## DIRECTIONS:
Which lines of the listing below contain the word "xlsx"? Copy each of them.

## SOURCE MATERIAL:
Source: Rummagene, which extracts columns of genes from supplementary tables. Genes are given as human symbols even where the study used another organism, and not in the table's order.

Genes (96): SERPINA1, NAB2, CTSZ, F11R, PRRC2C, SASH1, UBE2N, TUFT1, ANKRD33, NDUFA12, MYF5, SHMT2, SLC16A7, CGN, IFI27, SERPINA4, RFX5, AURKA, YEATS4, COPA, PRELID3B, CLPTM1L, ZFC3H1, SLC35E3, PMEPA1, CDK17, VAMP4, NAV3, CASS4, SLAMF7, WIF1, TCL1B, PSMB4, FAABTP, SNRPF, MRPL9, R3HDM2, TSHZ2, LIN7A, PTPRB, KIF5A, METTL1, FCER1G, CNOT2, TAB2, CTDSP2, NELL2, ZBP1, GLI1, FCGR2A, OTOGL, FASLG, CDK4, PPHLN1, MSRB3, DUSP6, NEDD1, SUMO4, AMDHD1, RAB3IP, NELFCD, LRIG3, SERPINA12, CEP72, SLC6A3, CCDC59, ATF6, DCTN2, SLAMF9, FAM181A, SDHA, ARHGAP18, IRAK3, LUM, USF1, ST6GALNAC5, CAND1, GLIPR1L2, CLMN, HAL, RDH16, CD48, CBLN4, OTUB2, PIGC, LEMD3, B4GALNT1, JUN, PPP1R12A, PHACTR3, STAT6, CDH26, VTA1, NTN4, CD84, ZBTB39
Column: NIHMS212743-supplement-6.xlsx-Supplementary_Table_6-Unnamed_1

Genes (21): PTK2B, EPHA1, TP53, ERBB4, FBXW7, CTNNB1, LTK, IRS1, NTRK1, PIK3CA, NF1, RB1, PTEN, MOS, SYK, KIT, PI4KA, CDH1, EPHA7, EPHA5, MST1R
Column: nihms212743.nxml--Gene; NIHMS212743-supplement-4.xlsx-Supplementary_Table_3-Gene
Caption: verifying discovered mutations with mass spectrometry-based genotyping (see Methods, Supplementary Figure 1A, and Supplementary **Table 2**)  Mutations identified in soft tissue sarcomaCDH1CTNNB1EPHA1EPHA5EPHA7ERBB4FBXW7IRS1KITLTKMOSMST1RNF1NTRK1PI4KAPIK3CAPTENPTK2BRB1SYKTP53

Genes (587): DOK5, ZDHHC11, KITLG, CGN, SLAMF1, ERBB4, TSPAN31, IGF1R, PTCH1, PIK3R1, CYP27B1, OTOGL, FGFR3, MLH1, TGFBR1, BTG1, ABL1, NTRK3, CMBL, KATNA1, NEDD1, ATP1A2, EIF4EBP1, MEN1, ACVRL1, STAT3, ZNF217, SERPINA1, MERTK, TINF2, TAS2R1, PPP1R12A, MUSK, ZDHHC14, GNS, MSH4, JAK2, BAX, TNFSF4, NME7, TSHZ2, MST1R, PIK3C3, GLIPR1L1, TFAP2C, CAND1, EXOC3, KERA, ATM, SDR9C7, PDGFRA, C1orf105, SERPINA4, SMC5, L3MBTL3, ZBTB7A, PDGFRB, PPIL4, PHLDA1, MC3R, NELFCD, EPHB1, PPP1R3D, TMEM200A, CDK9, USF1, SDHC, OAZ3, CTDSP2, ZBTB39, FGFR2, ACADM, CASS4, SYCP2, FBXW7, KMT2A, CDK7, KIT, TERF1, CBLN4, IL26, SLC9A3, FMO4, PAPPA2, RAB21, RET, DUSP6, LYN, CAPS2, INSRR, TAFA2, STX16, ZFC3H1, IFNG, AGAP2, NDUFA12, GINM1, WT1, NHLH1, ERBB2, SMAD2, EPHA2, METTL13, BTBD7, APOA2, FMO2, PIP4K2C, TBC1D15, FLT1, RFX5, USP21, SELENBP1, MIMS2, NFIA, ATR, ARHGAP9, RAF1, TPH2, FOS, KRR1, BRD9, RUNX1, RHEB, TNC, MRPL42, CDK8, OS9, LRRC10, STAB2, NELL2, EPHA6, KDR, ABL2, CXCL1, UFC1, SYK, CSF1R, HMGA2, ZFAND1, UAP1, MYC, EPHA8, PMS2, SDHD, SLAMF9, HOOK1, CEP290, FH, SP1, SASH1, KCNC2, SLC6A18, RAB22A, CCND1, CFAP126, SUMO4, KRAS, HELB, DUSP12, SRGAP1, TERT, NF2, PPARG, ROS1, GSC, KCNB2, MATK, MROH9, ZFHX4, UHMK1, SLC6A15, WIF1, SRMS, EPHA3, EPHA10, CDKN2B, TEK, HAL, CTSZ, MBD6, AURKA, TPD52, RAP1B, CTCFL, DICER1, FCGR3B, SRC, E2F7, SNRPF, CDK17, NAV3, IRS1, DDR1, NTRK1, MYF5, EPHB4, MET, EPHA4, ARAF, NDUFS2, FMO3, ATP5F1E, MTOR, ZBTB10, TNK2, NUP107, BTK, BMP7, TNK1, JUND, NPEPL1, PFDN2, EPHB3, NEUROD4, TAB2, CRK, KCNJ10, B4GALT3, SHMT2, CLMN, CFAP54, GALNT4, NDUFS6, APC, EPYC, FASLG, RB1, GLIPR1L2, PIK3C2G, SLC10A5, POGZ, BCAS1, CDKN2C, ZBP1, PATJ, IL22, INSR, NIT1, SLC16A7, TPP1, TP53, STMN2, PTK6, PLXNC1, DCN, PHACTR3, CPSF6, SERPINA10, CD84, VEGFA, UBE2N, ALK, IMPA1, SERPINA5, SUCO, FGD6, SLC6A3, SERPINA3, AVIL, POT1, TOMM40L, TERF2, MYRFL, PPFIA2, FGR, ST6GALNAC3, PEX2, RASSF3, BRAF, PTPRR, SMO, FGFR1, SNX27, NOTCH1, CCDC38, FLT4, CDK5, PDCD6, FLT3, PPOX, ST6GALNAC5, BEST3, VAMP4, TAC3, IGSF9, FAABTP, ZAP70, GLI1, EEA1, THAP2, CELF3, AMDHD1, SERPINA12, PRELID3B, LRIG3, ROR2, TDRKH, EXT2, PIGK, IFI27, TUFT1, SLAMF6, IRAK3, COXFA4L2, EXT1, FRK, PTK2, LPCAT1, CASQ1, EPHB6, TBK1, DNM3, EPHA5, PDK1, AKT1, YES1, DDX24, MYCN, INHBE, BMPR1A, STAC3, TCL1A, GNAS, FAM181A, EEF1AKMT3, TIE1, FER, HCK, SEMA5A, NTN4, JUNB, PIGM, POC1B, EPHB2, NECTIN4, DAB1, PIK3CB, DEK, FCGR2B, CHEK2, MRPS28, PAH, RASSF9, FCGR2A, EDN3, FCGR2C, NCSTN, NRAS, ITK, GLIPR1, DEDD, LCK, CDH1, TP73, SUFU, FGFR4, AKT3, ATP2B1, MGAT4C, CCDC59, HEY1, FMO1, PIK3CD, LATS1, RLIG1, BAD, CSK, DPY19L2, JUN, CDK2, TCL1B, SERPINA11, CPM, JAK3, PTK7, TSFM, SERPINA6, CDKN2D, CRKL, NF1, OSBPL8, RPS6KA2, PIK3C2A, CYP2J2, PIK3CG, IRX4, SLC12A7, CCDC197, SAXO6, RBM38, STAT6, LUM, CIMIP1, FCGR3A, MYCL, ATP23, LRP1, SDHB, TMTC3, CDH26, LIN7A, ARHGAP18, SH2D1B, FOSB, CYP24A1, PIK3R2, DCTN2, PRRC2C, RTF2, FRS2, CYLD, PCK1, ACVR1B, TSPAN8, LTK, LEMD3, SLC35E3, XPOT, SMAD4, PIGC, DYRK2, MRPL36, AVPR1A, LGR5, NPM1, MYOC, NXPH4, NFKB2, GPC3, RYK, FYN, ATP1B1, ACKR5, PRIMA1, CDKN1B, CTNNB1, PPHLN1, SDHA, PIK3C2B, CDKN2A, EPHA1, MUCL1, SKI, MPZ, CD48, F11R, STK11, ERBB3, ADGRG6, ADAMTS4, KLHDC9, CEBPA, PMEPA1, NAP1L1, RPS6KA1, PIK3CA, MOS, LYZ, TYK2, RAB3IP, PFDN4, PTPRB, HRAS, MYO1A, SLC6A19, PI4KB, TACSTD2, BLK, CEP72, YEATS4, RPS6KB1, ERAS, SNX16, CCT5, KCNJ9, METTL1, MYF6, EGFR, R3HDM2, UST, ASB17, NR1I3, CNOT2, INHBC, OMA1, LAMA2, NTS, TUBB1, CCND3, VAPB, FES, CBL, ZDHHC17, LTA4H, ATP1A4, NUDT4, JAK1, CDK6, STAT5B, PRICKLE1, ITLN1, MAMDC2, RDH16, AURKB, NOS1AP, OTUB2, CDKN3, RPS6KA3, DTX3, FCRLA, FAM217B, CSRP2, VHL, B4GALNT1, CHMP4C, OLFML2B, DDIT3, CCT2, VTA1, PDGFB, AHRR, SYT1, TGFBR2, NTRK2, CDKN1A, MARCHF9, SLAMF7, TRIP13, COPA, PI4KA, CLPTM1L, TRHDE, PTEN, ELK3, DDR2, TYRO3, AKT2, KIF5A, BCL6, LY9, FCER1G, CD244, CDK4, ERG, PTK2B, TSC1, VEZT, NMBR, IGSF8, BHLHE40, ANKRD33, TNFSF18, NAB2, ARHGEF25, TXK, NR2C1, LMTK3, RABGGTB, BMX, AXL, MSRB3, CDKN1C, MSH2, SCN8A, KCNMB4, SERPINA9, MDM2, TEC, PEX19, TSC2, CCND2, MARCHF6, PEA15, COX8C, C1orf87, FGF4, PSMB4, LMTK1, ATF6, ROR1, TNFAIP2, MRPL9, SPO11, EPHA7, TMEM244, TERF2IP, PIK3R3
Column: NIHMS212743-supplement-3.xlsx-Supplementary_Table_2-Name

Genes (59): PCNA, PLIN2, CDH9, ETV6, BRCA2, CSMD1, DDX21, HRAS, ACAN, CTCFL, KRAS, NF2, SEMA6D, CCND3, DIABLO, NDUFS6, AKT2, PI4KB, CDK8, SGK3, ETV3, MYC, CORO1C, FSIP2, DKK1, PDE4B, CHEK2, DUSP6, RFC1, MAPK7, CCT5, MCL1, MTOR, BRCA1, IPO7, PSIP1, PTPRD, RB1, BAX, SPECC1, CDKN1B, FANCA, RAD51, PEX2, PSD3, ATM, NAV3, BOK, TBK1, DLL3, TP53, NF1, PCM1, CDH1, SASH1, SET, LRP1B, KMT2A, PIP5KL1
Column: NIHMS212743-supplement-5.xlsx-Supplementary_Table_5-Unnamed_6

Paper: PMC2911503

## RESULT OF THIS EXERCISE:
Column: NIHMS212743-supplement-6.xlsx-Supplementary_Table_6-Unnamed_1
Column: nihms212743.nxml--Gene; NIHMS212743-supplement-4.xlsx-Supplementary_Table_3-Gene
Column: NIHMS212743-supplement-3.xlsx-Supplementary_Table_2-Name
Column: NIHMS212743-supplement-5.xlsx-Supplementary_Table_5-Unnamed_6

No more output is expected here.